= Robert Sonkin =

Robert Sonkin (1910 - 1980) was an American scholar of speech, language, and music.

==Life==

Sonkin was born into an Orthodox Jewish family in the Bronx, New York, on December 25, 1910. Sonkin, who held degrees from City College (CCNY) (now the City College of the City University of New York [CUNY]) and Columbia University, founded the speech clinic at City College.
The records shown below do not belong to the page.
GO term: small-subunit processome
Species: Homo sapiens
Database: Gene Ontology annotations
Description: A large ribonucleoprotein complex that is an early preribosomal complex. In S. cerevisiae, it has a size of 80S and consists of the 35S pre-rRNA, early-associating ribosomal proteins most of which are part of the small ribosomal subunit, the U3 snoRNA and associated proteins.
Identifier: GO:0032040
Synonyms: small subunit processome; SSU processome
Parent terms: is a preribosome; is a nuclear protein-containing complex; part of nucleolus
Aspect: cellular component
Evidence codes: IBA biological aspect of ancestor; IDA direct assay; IEA electronic annotation; ISS sequence or structural similarity; NAS non-traceable author statement

Genes annotated directly (70):
- UTP14C (UTP14C small subunit processome component): part of, IEA; IBA
- RPS9 (ribosomal protein S9): part of, IDA PMID:34516797
- WDR46 (WD repeat domain 46): part of, IDA PMID:34516797; NAS PMID:34516797; IBA
- RPS15A (ribosomal protein S15a): part of, IDA PMID:34516797
- WDR3 (WD repeat domain 3): part of, IDA PMID:34516797; NAS PMID:34516797; IBA
- RRP9 (ribosomal RNA processing 9, U3 small nucleolar RNA binding protein): part of, IDA PMID:34516797; NAS PMID:34516797; IBA
- RPS6 (ribosomal protein S6): part of, IDA PMID:34516797
- NOC4L (nucleolar complex associated 4 homolog): part of, NAS PMID:34516797; IBA
- RPS5 (ribosomal protein S5): part of, IDA PMID:34516797
- WDR36 (WD repeat domain 36): part of, IDA PMID:34516797; NAS PMID:34516797; IEA; IBA
- IMP3 (IMP U3 small nucleolar ribonucleoprotein 3): part of, IDA PMID:34516797; NAS PMID:34516797; IBA
- NGDN (neuroguidin): part of, IDA PMID:34516797; NAS PMID:34516797; IBA
- AATF (apoptosis antagonizing transcription factor): part of, IDA PMID:34516797; NAS PMID:34516797; IBA
- RPS3A (ribosomal protein S3A): part of, IDA PMID:34516797
- RPS17 (ribosomal protein S17): part of, IDA PMID:34516797
- EMG1 (EMG1 N1-specific pseudouridine methyltransferase): part of, IDA PMID:34516797; NAS PMID:34516797; IBA
- PWP2 (PWP2 small subunit processome component): part of, IDA PMID:34516797; NAS PMID:34516797; IBA
- RPS27A (ribosomal protein S27a): part of, IDA PMID:34516797
- RPS28 (ribosomal protein S28): part of, IDA PMID:34516797
- RPS12 (ribosomal protein S12): part of, IDA PMID:34516797
- NOP58 (NOP58 ribonucleoprotein): part of, IDA PMID:34516797; NAS PMID:34516797; IEA; IBA
- UTP11 (UTP11 small subunit processome component): part of, IDA PMID:34516797; NAS PMID:34516797; IEA; IBA
- RPS27 (ribosomal protein S27): part of, IDA PMID:34516797
- DHX37 (DEAH-box helicase 37): part of, IDA PMID:34516797
- DNTTIP2 (deoxynucleotidyltransferase terminal interacting protein 2): part of, IDA PMID:34516797; NAS PMID:34516797
- RPS16 (ribosomal protein S16): part of, IDA PMID:34516797
- PRKDC (protein kinase, DNA-activated, catalytic subunit): part of, IDA PMID:32103174
- UTP18 (UTP18 small subunit processome component): part of, IDA PMID:34516797; NAS PMID:34516797; IBA
- RCL1 (RNA terminal phosphate cyclase like 1): part of, IDA PMID:34516797; NAS PMID:34516797; IBA
- NOL11 (nucleolar protein 11): part of, NAS PMID:34516797
- NAT10 (N-acetyltransferase 10): part of, IDA PMID:34516797; NAS PMID:34516797; IBA
- UTP3 (UTP3 small subunit processome component): part of, IDA PMID:34516797; NAS PMID:34516797; IBA
- FSAF1 (40S small subunit processome assembly factor 1): part of, IDA PMID:34516797; NAS PMID:34516797
- NOL6 (nucleolar protein 6): part of, IDA PMID:34516797; NAS PMID:34516797; IBA
- NOL7 (nucleolar protein 7): part of, IDA PMID:34516797
- UTP6 (UTP6 small subunit processome component): part of, IDA PMID:34516797; NAS PMID:34516797; IBA
- RRP7A (ribosomal RNA processing 7 homolog A): part of, IDA PMID:34516797; NAS PMID:34516797
- UTP14A (UTP14A small subunit processome component): part of, NAS PMID:34516797; IEA; IBA
- WDR75 (WD repeat domain 75): part of, IDA PMID:34516797; NAS PMID:34516797; IEA
- RPS13 (ribosomal protein S13): part of, IDA PMID:34516797; IBA
- RPS14 (ribosomal protein S14): part of, IDA PMID:34516797
- BMS1 (BMS1 ribosome biogenesis factor): part of, IDA PMID:34516797; NAS PMID:34516797; IBA; IEA
- NOP56 (NOP56 ribonucleoprotein): part of, IDA PMID:34516797; NAS PMID:34516797; IEA; IBA
- RPS19BP1 (ribosomal protein S19 binding protein 1): part of, IDA PMID:34516797
- PNO1 (partner of NOB1 homolog): part of, IDA PMID:34516797; NAS PMID:34516797
- RPS8 (ribosomal protein S8): part of, IDA PMID:34516797
- UTP23 (UTP23 small subunit processome component): part of, IEA; IBA
- RPS23 (ribosomal protein S23): part of, IDA PMID:34516797
- FBL (fibrillarin rRNA 2'-O-methyltransferase): part of, IDA PMID:34516797; NAS PMID:34516797; IBA
- DIMT1 (DIM1 rRNA methyltransferase and ribosome maturation factor): part of, IDA PMID:34516797
- UTP20 (UTP20 small subunit processome component): part of, IDA PMID:34516797; NAS PMID:34516797; IBA; ISS PMID:15590835
- UTP4 (UTP4 small subunit processome component): part of, IDA PMID:34516797; NAS PMID:34516797; IBA
- MPHOSPH10 (M-phase phosphoprotein 10): part of, IDA PMID:34516797; NAS PMID:34516797; IBA
- RPS11 (ribosomal protein S11): part of, IDA PMID:34516797
- RPS24 (ribosomal protein S24): part of, IDA PMID:34516797
- FCF1 (FCF1 rRNA-processing protein): part of, IDA PMID:34516797; NAS PMID:34516797; IEA; IBA
- RPS19 (ribosomal protein S19): part of, IDA PMID:34516797
- XRCC5 (X-ray repair cross complementing 5): part of, IDA PMID:32103174
- DCAF13 (DDB1 and CUL4 associated factor 13): part of, NAS PMID:34516797; IBA
- IMP4 (IMP U3 small nucleolar ribonucleoprotein 4): part of, IDA PMID:34516797; NAS PMID:34516797; IBA; IEA
- UTP15 (UTP15 small subunit processome component): part of, IDA PMID:34516797; NAS PMID:34516797
- TBL3 (transducin beta like 3): part of, IDA PMID:34516797; NAS PMID:34516797; IEA
- NOP14 (NOP14 nucleolar protein): part of, NAS PMID:34516797; IEA; ISS; IBA
- EXOSC10 (exosome component 10): part of, IDA PMID:34516797
- RPS4X (ribosomal protein S4 X-linked): part of, IDA PMID:34516797
- HEATR1 (HEAT repeat containing 1): part of, IDA PMID:34516797; NAS PMID:34516797; IBA
- SNU13 (small nuclear ribonucleoprotein 13): part of, IDA PMID:34516797; NAS PMID:34516797; IBA
- WDR43 (WD repeat domain 43): part of, IDA PMID:34516797; NAS PMID:34516797
- KRR1 (KRR1 small subunit processome component): part of, IDA PMID:34516797; NAS PMID:34516797; IBA
- RPS7 (ribosomal protein S7): part of, IDA PMID:34516797; IBA

Genes annotated directly: part of, IBA (4):
FBLL1, NOL10, PDCD11, UTP25
# postsynaptic specialization membrane (GO:0099634)

Organism: Mus musculus
Source: miEAA, GO Annotations indirect mature

microRNAs (118):
mmu-let-7b-5p mmu-miR-1187 mmu-miR-1192 mmu-miR-1199-5p mmu-miR-122-5p mmu-miR-128-3p mmu-miR-129-5p mmu-miR-130a-3p mmu-miR-130b-3p mmu-miR-136-5p mmu-miR-139-5p mmu-miR-142a-5p mmu-miR-148a-3p mmu-miR-148b-3p mmu-miR-149-5p mmu-miR-152-3p mmu-miR-15a-5p mmu-miR-17-5p mmu-miR-181a-5p mmu-miR-182-5p mmu-miR-194-5p mmu-miR-1943-5p mmu-miR-1958 mmu-miR-1970 mmu-miR-19a-3p
mmu-miR-19b-3p mmu-miR-1b-5p mmu-miR-223-3p mmu-miR-24-3p mmu-miR-26a-5p mmu-miR-297a-5p mmu-miR-297b-3p mmu-miR-297b-5p mmu-miR-297c-5p mmu-miR-301a-3p mmu-miR-301b-3p mmu-miR-3089-5p mmu-miR-30e-5p mmu-miR-3103-3p mmu-miR-3106-5p mmu-miR-3110-3p mmu-miR-324-3p mmu-miR-329-3p mmu-miR-335-3p mmu-miR-340-5p mmu-miR-344d-3p mmu-miR-344e-3p mmu-miR-3473c mmu-miR-3475-3p mmu-miR-34a-5p
mmu-miR-34b-5p mmu-miR-34c-5p mmu-miR-3572-3p mmu-miR-362-3p mmu-miR-369-3p mmu-miR-374b-5p mmu-miR-376c-3p mmu-miR-3961 mmu-miR-410-3p mmu-miR-425-5p mmu-miR-449a-5p mmu-miR-449b mmu-miR-449c-5p mmu-miR-466a-3p mmu-miR-466a-5p mmu-miR-466b-3p mmu-miR-466c-3p mmu-miR-466d-3p mmu-miR-466d-5p mmu-miR-466e-3p mmu-miR-466e-5p mmu-miR-466f-3p mmu-miR-466h-5p mmu-miR-466i-3p mmu-miR-466i-5p
mmu-miR-466j mmu-miR-466k mmu-miR-466l-3p mmu-miR-466l-5p mmu-miR-466m-3p mmu-miR-466m-5p mmu-miR-466n-3p mmu-miR-466n-5p mmu-miR-466o-3p mmu-miR-466p-3p mmu-miR-466p-5p mmu-miR-466q mmu-miR-467f mmu-miR-467g mmu-miR-493-3p mmu-miR-495-3p mmu-miR-5101 mmu-miR-5112 mmu-miR-5114 mmu-miR-5133 mmu-miR-539-5p mmu-miR-541-5p mmu-miR-546 mmu-miR-599 mmu-miR-665-3p
mmu-miR-668-3p mmu-miR-669b-5p mmu-miR-669c-3p mmu-miR-669f-3p mmu-miR-669m-3p mmu-miR-669m-5p mmu-miR-672-3p mmu-miR-686 mmu-miR-690 mmu-miR-694 mmu-miR-706 mmu-miR-709 mmu-miR-743a-3p mmu-miR-743b-3p mmu-miR-758-3p mmu-miR-7b-5p mmu-miR-9-5p mmu-miR-96-5p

He met Charles L. Todd while they were both working in the Department of Public Speaking at City College in the late 1930s. In addition to doing ethnographic research with Todd in California, Sonkin also documented the African American community of the town of Gee's Bend, Alabama, where other Farm Security Administration (FSA) work was being carried out. After the onset of World War II, Sonkin participated in an Archive of American Folk Song-sponsored project to document the man-in-the-street's opinion of the war effort. Like Todd, Sonkin was drafted into the military during World War II, where he served in the Army Signal Corps.

At the end of the war, Sonkin returned to City College and became professor of speech. In 1977, collaborators Todd and Sonkin jointly published a biography of Alexander Bryan Johnson.

Sonkin retired from CUNY in 1976 and became professor emeritus. He died May 26, 1980, at the age of sixty-nine.